Emsal Mahkeme Kararı İstanbul Anadolu 8. Asliye Ticaret Mahkemesi 2023/107 E. 2023/91 K. 10.02.2023 T.

Görüntülediğiniz mahkeme kararı henüz kesinleşmemiştir. Yararlı olması amacıyla eklenmiştir.

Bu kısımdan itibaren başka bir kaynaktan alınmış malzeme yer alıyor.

Pathway: Glycerolipid metabolism - Streptomyces sp. 71268
KEGG pathway strz00561
Organism: Streptomyces sp. 71268 (Prokaryotes > Bacteria > Actinomycetota > Streptomyces)
Only part of this genome's gene assignments is listed here.
Class: Metabolism > Lipid metabolism

Reactions:
  Glycerol => sn-Glycerol 3-phosphate. ATP + Glycerol <=> ADP + sn-Glycerol 3-phosphate (R00847, EC 2.7.1.30). Catalysed by glycerol kinase: glpK (OYE22_04755).
  Glycerone => Glycerone phosphate. Phosphoenolpyruvate + Glycerone <=> Pyruvate + Glycerone phosphate (R01012, EC 2.7.1.121). Catalysed by phosphoenolpyruvate---glycerone phosphotransferase subunit DhaK: dhaK (OYE22_02385); phosphoenolpyruvate---glycerone phosphotransferase subunit DhaL: dhaL (OYE22_02390).
  D-Glyceraldehyde <=> D-Glycerate. D-Glyceraldehyde + NAD+ + H2O <=> D-Glycerate + NADH + H+ (R01752, EC 1.2.1.3). Catalysed by aldehyde dehydrogenase (NAD+): OYE22_00345, OYE22_05055, OYE22_18050, OYE22_20845.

T.C. İstanbul Anadolu 8. ASLİYE TİCARET MAHKEMESİ
ESAS NO: 2023/107 Esas
KARAR NO: 2023/91
DAVA: Tazminat (Haksız Fiilden Kaynaklanan)
DAVA TARİHİ: 08/03/2022
KARAR TARİHİ: 10/02/2023
Mahkememizde görülmekte olan Tazminat (Haksız Fiilden Kaynaklanan) davasının yapılan açık yargılaması sonunda,
GEREĞİ DÜŞÜNÜLDÜ:
İDDİA:Davacı vekili mahkememizin—— dosyasına sunmuş olduğu dava dilekçesinde özetle: Dava konusu 28/03/2021 tarihli kaza nedeniyle müvekkilin yaşadığı ameliyat ve tedavi sürecine dair yapılan hastane masrafları, taksi giderleri v.s. tedavi masrafları olmak üzcre fazlaya ilişkin hakları saklı kalmak kaydıyla şimdilik 2.000,00 TL kısmi davamız ile geçici iş göremezlik kaybı nedeniyle 2.000,00 TL tazminat kısmi davamız ve sürekli iş göremezlik kaybı nedeniyle yine belirsiz alacak davası olarak 2.000,00 -TL tazminat alacakları olmak üzerc şimdilik 6.000,00 -TL maddi tazminatın kaza tarihinden itibaren yasal faiziyle birlikte müştereken ve müteselsilen davalılardan tahsili ile müvekkile verilmesini, ayrıca kaza nedeniyle davacının çektiği acı ve ızdırap, bedensel işgücü kayıpları nedeniyle oluşan acı nedeniyle ortaya çıkan manevi zararın giderimi için 100.000,00-TL (Yüz Bin Türk Lirası) manevi tazminatın yine kaza tarihinden itibaren yasal faiziyle birlikte müştereken ve müteselsilen davalılardan tahsili ile müvekkile verilmesini, haklı davalarının kabulü ile yargılama harç giderleri ile vekalet ücretinin müştereken ve müteselsilen davalılara verilmesini talep ve dava etmiştir.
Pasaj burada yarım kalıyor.